Os preços em alta comprometem as metas de bancos centrais em todas as maiores economias da região, com inflação anual de 6% neste mês no Chile, 6,2% no México, 10,7% no Brasil e impressionantes 52% na Argentina. Grandes bancos de Wall Street projetam que o custo médio de vida na América Latina encerre o ano acima de 10%, o maior índice global, e preveem que a pressão sobre os preços ao consumidor se estenderá ao longo de 2022.
A inflação mais alta do mundo agrava os problemas na América Latina, uma das regiões mais afetadas na pandemia.
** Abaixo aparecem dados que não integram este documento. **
Further reactions
- Adenine <=> AMP. AMP + Diphosphate <=> Adenine + 5-Phospho-alpha-D-ribose 1-diphosphate (R00190, EC 2.4.2.7). Catalysed by adenine phosphoribosyltransferase: TT_C1249, TT_C1250.
- Hypoxanthine => IMP. IMP + Diphosphate <=> Hypoxanthine + 5-Phospho-alpha-D-ribose 1-diphosphate (R01132, EC 2.4.2.8). Catalysed by hypoxanthine phosphoribosyltransferase: TT_C1766.
- dGTP => Deoxyguanosine. dGTP + H2O <=> Deoxyguanosine + Triphosphate (R01856, EC 3.1.5.1). Catalysed by dGTPase: TT_C0044.
- dGMP => Deoxyguanosine. dGMP + H2O <=> Deoxyguanosine + Orthophosphate (R01968, EC 3.1.3.5). Catalysed by 5'/3'-nucleotidase: surE; 5'-nucleotidase / UDP-sugar diphosphatase: TT_C0964.
- Deoxyguanosine <=> Guanine. Deoxyguanosine + Orthophosphate <=> Guanine + 2-Deoxy-D-ribose 1-phosphate (R01969, EC 2.4.2.1). Catalysed by purine-nucleoside phosphorylase: TT_C0194; purine-nucleoside phosphorylase: TT_C1070.
- Guanine => GMP. GMP + Diphosphate <=> Guanine + 5-Phospho-alpha-D-ribose 1-diphosphate (R01229, EC 2.4.2.8). Catalysed by hypoxanthine phosphoribosyltransferase: TT_C1766.
- dGMP <=> dGDP. ATP + dGMP <=> ADP + dGDP (R02090, EC 2.7.4.8). Catalysed by guanylate kinase: TT_C1197.
- Uracil => UMP. UMP + Diphosphate <=> Uracil + 5-Phospho-alpha-D-ribose 1-diphosphate (R00966, EC 2.4.2.9). Catalysed by uracil phosphoribosyltransferase: TT_C0946; pyrimidine operon attenuation protein / uracil phosphoribosyltransferase: pyrR (TT_C0428).
- UMP => Uridine. UMP + H2O <=> Uridine + Orthophosphate (R00963, EC 3.1.3.5). Catalysed by 5'/3'-nucleotidase: surE; 5'-nucleotidase / UDP-sugar diphosphatase: TT_C0964.
- Uridine => UMP. ATP + Uridine <=> ADP + UMP (R00964, EC 2.7.1.48). Catalysed by uridine kinase: TT_C0210.
- Uridine => UMP. GTP + Uridine <=> GDP + UMP (R00968, EC 2.7.1.48). Catalysed by uridine kinase: TT_C0210.
- CMP => Cytidine. CMP + H2O <=> Cytidine + Orthophosphate (R00511, EC 3.1.3.5). Catalysed by 5'/3'-nucleotidase: surE; 5'-nucleotidase / UDP-sugar diphosphatase: TT_C0964.
- Cytidine => CMP. ATP + Cytidine <=> ADP + CMP (R00513, EC 2.7.1.48). Catalysed by uridine kinase: TT_C0210.
- CMP <=> CDP. ATP + CMP <=> ADP + CDP (R00512, EC 2.7.4.25). Catalysed by CMP/dCMP kinase: TT_C0089.
- Cytidine => CMP. GTP + Cytidine <=> GDP + CMP (R00517, EC 2.7.1.48). Catalysed by uridine kinase: TT_C0210.
- Cytidine => Uridine. Cytidine + H2O <=> Uridine + Ammonia (R01878, EC 3.5.4.5). Catalysed by cytidine deaminase: TT_C0383.
- dUMP => dUDP. ATP + dUMP <=> ADP + dUDP (R02098, EC 2.7.4.9). Catalysed by dTMP kinase: TT_C1243.
- dUMP => Deoxyuridine. dUMP + H2O <=> Deoxyuridine + Orthophosphate (R02102, EC 3.1.3.5). Catalysed by 5'/3'-nucleotidase: surE; 5'-nucleotidase / UDP-sugar diphosphatase: TT_C0964.
- dCMP => Deoxycytidine. dCMP + H2O <=> Deoxycytidine + Orthophosphate (R01664, EC 3.1.3.5). Catalysed by 5'/3'-nucleotidase: surE; 5'-nucleotidase / UDP-sugar diphosphatase: TT_C0964.
- dCMP <=> dCDP. ATP + dCMP <=> ADP + dCDP (R01665, EC 2.7.4.25). Catalysed by CMP/dCMP kinase: TT_C0089.
- Deoxycytidine => Deoxyuridine. Deoxycytidine + H2O <=> Deoxyuridine + Ammonia (R02485, EC 3.5.4.5). Catalysed by cytidine deaminase: TT_C0383.
- dCTP => dUTP. dCTP + H2O <=> dUTP + Ammonia (R02325, EC 3.5.4.13). Catalysed by dCTP deaminase: TT_C1864.
- dTMP => Thymidine. dTMP + H2O <=> Thymidine + Orthophosphate (R01569, EC 3.1.3.5). Catalysed by 5'/3'-nucleotidase: surE; 5'-nucleotidase / UDP-sugar diphosphatase: TT_C0964.
- Thymidine <=> Thymine. Thymidine + Orthophosphate <=> Thymine + 2-Deoxy-D-ribose 1-phosphate (R01570, EC 2.4.2.4). Catalysed by thymidine phosphorylase: TT_C1412.
- dTTP => dTMP. dTTP + H2O <=> dTMP + Diphosphate (R11323, EC 3.6.1.-). Catalysed by nucleoside triphosphate pyrophosphatase: TT_C0825.
- Adenosine <=> Adenine. Adenosine + Orthophosphate <=> Adenine + alpha-D-Ribose 1-phosphate (R01561, EC 2.4.2.1). Catalysed by purine-nucleoside phosphorylase: TT_C0194; purine-nucleoside phosphorylase: TT_C1070; purine-nucleoside/S-methyl-5'-thioadenosine phosphorylase / adenosine deaminase: TT_C1624.
- Xanthine => Xanthosine 5'-phosphate. Xanthosine 5'-phosphate + Diphosphate <=> Xanthine + 5-Phospho-alpha-D-ribose 1-diphosphate (R02142, EC 2.4.2.8). Catalysed by hypoxanthine phosphoribosyltransferase: TT_C1766.
- Xanthosine 5'-phosphate => Xanthosine. Xanthosine 5'-phosphate + H2O <=> Xanthosine + Orthophosphate (R02719, EC 3.1.3.5). Catalysed by 5'/3'-nucleotidase: surE; 5'-nucleotidase / UDP-sugar diphosphatase: TT_C0964.
- Xanthosine <=> Xanthine. Xanthosine + Orthophosphate <=> Xanthine + alpha-D-Ribose 1-phosphate (R02297, EC 2.4.2.1). Catalysed by purine-nucleoside phosphorylase: TT_C0194; purine-nucleoside phosphorylase: TT_C1070.
- UTP => UMP. UTP + H2O <=> UMP + Diphosphate (R00662, EC 3.6.1.-). Catalysed by nucleoside triphosphate pyrophosphatase: TT_C0825.
- CTP => CMP. CTP + H2O <=> CMP + Diphosphate (R00515, EC 3.6.1.-). Catalysed by nucleoside triphosphate pyrophosphatase: TT_C0825.
- XTP => Xanthosine 5'-phosphate. XTP + H2O <=> Xanthosine 5'-phosphate + Diphosphate (R02720, EC 3.6.1.66). Catalysed by XTP/dITP diphosphohydrolase: TT_C1290.
- dIDP <=> dITP. ATP + dIDP <=> ADP + dITP (R03530, EC 2.7.4.6). Catalysed by nucleoside-diphosphate kinase: TT_C1798.
- dITP => 2'-Deoxyinosine 5'-phosphate. dITP + H2O <=> 2'-Deoxyinosine 5'-phosphate + Diphosphate (R03531, EC 3.6.1.66). Catalysed by XTP/dITP diphosphohydrolase: TT_C1290.
- 2'-Deoxyinosine 5'-phosphate => Deoxyinosine. 2'-Deoxyinosine 5'-phosphate + H2O <=> Deoxyinosine + Orthophosphate (R12958, EC 3.1.3.5). Catalysed by 5'/3'-nucleotidase: surE; 5'-nucleotidase / UDP-sugar diphosphatase: TT_C0964.
- Deoxyinosine <=> Hypoxanthine. Deoxyinosine + Orthophosphate <=> Hypoxanthine + 2-Deoxy-D-ribose 1-phosphate (R02748, EC 2.4.2.1). Catalysed by purine-nucleoside phosphorylase: TT_C0194; purine-nucleoside phosphorylase: TT_C1070.
- IDP <=> ITP. ATP + IDP <=> ADP + ITP (R00722, EC 2.7.4.6). Catalysed by nucleoside-diphosphate kinase: TT_C1798.
- dAMP <=> dADP. ATP + dAMP <=> ADP + dADP (R01547, EC 2.7.4.3). Catalysed by adenylate kinase: TT_C1307.
- dAMP => Deoxyadenosine. dAMP + H2O <=> Deoxyadenosine + Orthophosphate (R02088, EC 3.1.3.5). Catalysed by 5'/3'-nucleotidase: surE; 5'-nucleotidase / UDP-sugar diphosphatase: TT_C0964.
- Deoxyadenosine <=> Adenine. Deoxyadenosine + Orthophosphate <=> Adenine + 2-Deoxy-D-ribose 1-phosphate (R02557, EC 2.4.2.1). Catalysed by purine-nucleoside phosphorylase: TT_C0194; purine-nucleoside phosphorylase: TT_C1070.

E, embora o apoio fiscal não tenha precedentes em muitos países latino-americanos, na maioria representou uma fração da generosidade observada nos Estados Unidos, Alemanha ou Japão.
Agora, enquanto a região emerge da pior crise econômica em dois séculos, os latino-americanos enfrentam um cenário de baixo crescimento e inflação acelerada. A catástrofe econômica já marcou um revés nos esforços de redução da pobreza e também pode estimular a migração e fuga de talentos: trabalhadores afetados pela perda de poder aquisitivo podem ter mais probabilidade de ir para os Estados Unidos em busca de um futuro melhor.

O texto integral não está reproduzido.